The entries below are to be printed again word for word.

========================================

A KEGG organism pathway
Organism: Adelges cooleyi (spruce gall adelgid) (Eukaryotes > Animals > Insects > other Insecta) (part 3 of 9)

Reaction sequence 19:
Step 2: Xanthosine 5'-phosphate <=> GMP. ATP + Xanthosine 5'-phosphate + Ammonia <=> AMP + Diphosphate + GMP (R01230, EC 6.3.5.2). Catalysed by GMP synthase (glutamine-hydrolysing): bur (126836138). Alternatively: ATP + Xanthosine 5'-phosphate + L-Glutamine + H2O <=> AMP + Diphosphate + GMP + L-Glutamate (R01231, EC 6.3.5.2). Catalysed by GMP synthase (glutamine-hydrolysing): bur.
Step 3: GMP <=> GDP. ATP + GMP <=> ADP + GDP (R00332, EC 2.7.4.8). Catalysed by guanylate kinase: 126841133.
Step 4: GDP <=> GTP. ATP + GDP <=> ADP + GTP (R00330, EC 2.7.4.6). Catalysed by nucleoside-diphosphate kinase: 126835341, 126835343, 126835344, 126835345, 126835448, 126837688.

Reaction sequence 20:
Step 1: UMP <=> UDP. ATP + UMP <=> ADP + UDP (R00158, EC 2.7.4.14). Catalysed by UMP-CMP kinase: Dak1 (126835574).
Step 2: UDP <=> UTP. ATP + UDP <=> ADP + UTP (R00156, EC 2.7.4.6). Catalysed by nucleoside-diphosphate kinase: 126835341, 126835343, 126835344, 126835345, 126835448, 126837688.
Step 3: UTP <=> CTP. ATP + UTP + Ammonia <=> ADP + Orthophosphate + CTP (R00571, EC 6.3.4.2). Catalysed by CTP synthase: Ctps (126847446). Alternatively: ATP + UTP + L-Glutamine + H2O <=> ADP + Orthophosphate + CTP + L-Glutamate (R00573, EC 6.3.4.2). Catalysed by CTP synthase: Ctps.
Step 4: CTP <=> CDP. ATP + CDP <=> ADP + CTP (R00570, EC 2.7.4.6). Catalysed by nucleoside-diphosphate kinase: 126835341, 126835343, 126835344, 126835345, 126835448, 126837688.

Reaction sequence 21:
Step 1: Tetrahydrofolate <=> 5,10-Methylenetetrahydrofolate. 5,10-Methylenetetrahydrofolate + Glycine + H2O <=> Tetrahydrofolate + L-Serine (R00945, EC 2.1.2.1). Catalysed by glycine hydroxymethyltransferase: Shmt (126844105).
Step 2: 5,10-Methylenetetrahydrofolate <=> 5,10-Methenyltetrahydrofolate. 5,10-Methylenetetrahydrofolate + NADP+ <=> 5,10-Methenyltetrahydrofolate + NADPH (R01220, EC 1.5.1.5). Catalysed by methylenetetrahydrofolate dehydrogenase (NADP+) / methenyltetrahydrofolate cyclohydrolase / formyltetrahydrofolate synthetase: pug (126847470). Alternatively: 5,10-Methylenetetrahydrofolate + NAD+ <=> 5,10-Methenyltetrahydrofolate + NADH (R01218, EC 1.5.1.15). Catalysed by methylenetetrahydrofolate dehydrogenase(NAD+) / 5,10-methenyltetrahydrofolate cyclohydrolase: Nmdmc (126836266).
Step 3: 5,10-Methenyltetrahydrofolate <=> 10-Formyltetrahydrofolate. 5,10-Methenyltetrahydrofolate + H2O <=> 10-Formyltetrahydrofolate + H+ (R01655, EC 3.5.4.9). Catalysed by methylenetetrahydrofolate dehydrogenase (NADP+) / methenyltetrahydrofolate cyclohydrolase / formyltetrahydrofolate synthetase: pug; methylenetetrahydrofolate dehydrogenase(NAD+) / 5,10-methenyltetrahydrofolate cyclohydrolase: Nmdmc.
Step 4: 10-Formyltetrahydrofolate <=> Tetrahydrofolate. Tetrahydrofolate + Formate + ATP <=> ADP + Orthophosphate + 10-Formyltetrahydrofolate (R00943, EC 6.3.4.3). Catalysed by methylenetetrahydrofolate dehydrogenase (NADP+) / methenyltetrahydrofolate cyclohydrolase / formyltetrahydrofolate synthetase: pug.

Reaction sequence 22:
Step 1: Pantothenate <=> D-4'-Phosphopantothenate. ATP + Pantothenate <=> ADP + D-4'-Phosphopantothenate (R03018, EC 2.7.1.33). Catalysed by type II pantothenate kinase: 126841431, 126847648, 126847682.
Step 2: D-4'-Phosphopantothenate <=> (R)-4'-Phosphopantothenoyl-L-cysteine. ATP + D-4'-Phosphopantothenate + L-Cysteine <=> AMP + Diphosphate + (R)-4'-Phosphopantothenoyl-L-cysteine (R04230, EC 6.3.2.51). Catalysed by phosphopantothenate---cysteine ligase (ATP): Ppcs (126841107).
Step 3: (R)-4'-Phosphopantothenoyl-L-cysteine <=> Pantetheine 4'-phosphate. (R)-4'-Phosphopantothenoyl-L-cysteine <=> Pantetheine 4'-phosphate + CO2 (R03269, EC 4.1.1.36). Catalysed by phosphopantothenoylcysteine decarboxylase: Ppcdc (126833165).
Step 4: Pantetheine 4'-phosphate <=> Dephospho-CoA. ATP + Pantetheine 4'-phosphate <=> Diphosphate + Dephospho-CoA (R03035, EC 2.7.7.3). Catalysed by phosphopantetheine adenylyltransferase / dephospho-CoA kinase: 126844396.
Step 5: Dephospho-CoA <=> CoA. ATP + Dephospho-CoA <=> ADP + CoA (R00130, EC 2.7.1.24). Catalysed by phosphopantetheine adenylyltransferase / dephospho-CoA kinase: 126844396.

========================================

## TASK RESULT
A KEGG organism pathway
Organism: Adelges cooleyi (spruce gall adelgid) (Eukaryotes > Animals > Insects > other Insecta) (part 3 of 9)

Reaction sequence 19:
Step 2: Xanthosine 5'-phosphate <=> GMP. ATP + Xanthosine 5'-phosphate + Ammonia <=> AMP + Diphosphate + GMP (R01230, EC 6.3.5.2). Catalysed by GMP synthase (glutamine-hydrolysing): bur (126836138). Alternatively: ATP + Xanthosine 5'-phosphate + L-Glutamine + H2O <=> AMP + Diphosphate + GMP + L-Glutamate (R01231, EC 6.3.5.2). Catalysed by GMP synthase (glutamine-hydrolysing): bur.
Step 3: GMP <=> GDP. ATP + GMP <=> ADP + GDP (R00332, EC 2.7.4.8). Catalysed by guanylate kinase: 126841133.
Step 4: GDP <=> GTP. ATP + GDP <=> ADP + GTP (R00330, EC 2.7.4.6). Catalysed by nucleoside-diphosphate kinase: 126835341, 126835343, 126835344, 126835345, 126835448, 126837688.

Reaction sequence 20:
Step 1: UMP <=> UDP. ATP + UMP <=> ADP + UDP (R00158, EC 2.7.4.14). Catalysed by UMP-CMP kinase: Dak1 (126835574).
Step 2: UDP <=> UTP. ATP + UDP <=> ADP + UTP (R00156, EC 2.7.4.6). Catalysed by nucleoside-diphosphate kinase: 126835341, 126835343, 126835344, 126835345, 126835448, 126837688.
Step 3: UTP <=> CTP. ATP + UTP + Ammonia <=> ADP + Orthophosphate + CTP (R00571, EC 6.3.4.2). Catalysed by CTP synthase: Ctps (126847446). Alternatively: ATP + UTP + L-Glutamine + H2O <=> ADP + Orthophosphate + CTP + L-Glutamate (R00573, EC 6.3.4.2). Catalysed by CTP synthase: Ctps.
Step 4: CTP <=> CDP. ATP + CDP <=> ADP + CTP (R00570, EC 2.7.4.6). Catalysed by nucleoside-diphosphate kinase: 126835341, 126835343, 126835344, 126835345, 126835448, 126837688.

Reaction sequence 21:
Step 1: Tetrahydrofolate <=> 5,10-Methylenetetrahydrofolate. 5,10-Methylenetetrahydrofolate + Glycine + H2O <=> Tetrahydrofolate + L-Serine (R00945, EC 2.1.2.1). Catalysed by glycine hydroxymethyltransferase: Shmt (126844105).
Step 2: 5,10-Methylenetetrahydrofolate <=> 5,10-Methenyltetrahydrofolate. 5,10-Methylenetetrahydrofolate + NADP+ <=> 5,10-Methenyltetrahydrofolate + NADPH (R01220, EC 1.5.1.5). Catalysed by methylenetetrahydrofolate dehydrogenase (NADP+) / methenyltetrahydrofolate cyclohydrolase / formyltetrahydrofolate synthetase: pug (126847470). Alternatively: 5,10-Methylenetetrahydrofolate + NAD+ <=> 5,10-Methenyltetrahydrofolate + NADH (R01218, EC 1.5.1.15). Catalysed by methylenetetrahydrofolate dehydrogenase(NAD+) / 5,10-methenyltetrahydrofolate cyclohydrolase: Nmdmc (126836266).
Step 3: 5,10-Methenyltetrahydrofolate <=> 10-Formyltetrahydrofolate. 5,10-Methenyltetrahydrofolate + H2O <=> 10-Formyltetrahydrofolate + H+ (R01655, EC 3.5.4.9). Catalysed by methylenetetrahydrofolate dehydrogenase (NADP+) / methenyltetrahydrofolate cyclohydrolase / formyltetrahydrofolate synthetase: pug; methylenetetrahydrofolate dehydrogenase(NAD+) / 5,10-methenyltetrahydrofolate cyclohydrolase: Nmdmc.
Step 4: 10-Formyltetrahydrofolate <=> Tetrahydrofolate. Tetrahydrofolate + Formate + ATP <=> ADP + Orthophosphate + 10-Formyltetrahydrofolate (R00943, EC 6.3.4.3). Catalysed by methylenetetrahydrofolate dehydrogenase (NADP+) / methenyltetrahydrofolate cyclohydrolase / formyltetrahydrofolate synthetase: pug.

Reaction sequence 22:
Step 1: Pantothenate <=> D-4'-Phosphopantothenate. ATP + Pantothenate <=> ADP + D-4'-Phosphopantothenate (R03018, EC 2.7.1.33). Catalysed by type II pantothenate kinase: 126841431, 126847648, 126847682.
Step 2: D-4'-Phosphopantothenate <=> (R)-4'-Phosphopantothenoyl-L-cysteine. ATP + D-4'-Phosphopantothenate + L-Cysteine <=> AMP + Diphosphate + (R)-4'-Phosphopantothenoyl-L-cysteine (R04230, EC 6.3.2.51). Catalysed by phosphopantothenate---cysteine ligase (ATP): Ppcs (126841107).
Step 3: (R)-4'-Phosphopantothenoyl-L-cysteine <=> Pantetheine 4'-phosphate. (R)-4'-Phosphopantothenoyl-L-cysteine <=> Pantetheine 4'-phosphate + CO2 (R03269, EC 4.1.1.36). Catalysed by phosphopantothenoylcysteine decarboxylase: Ppcdc (126833165).
Step 4: Pantetheine 4'-phosphate <=> Dephospho-CoA. ATP + Pantetheine 4'-phosphate <=> Diphosphate + Dephospho-CoA (R03035, EC 2.7.7.3). Catalysed by phosphopantetheine adenylyltransferase / dephospho-CoA kinase: 126844396.
Step 5: Dephospho-CoA <=> CoA. ATP + Dephospho-CoA <=> ADP + CoA (R00130, EC 2.7.1.24). Catalysed by phosphopantetheine adenylyltransferase / dephospho-CoA kinase: 126844396.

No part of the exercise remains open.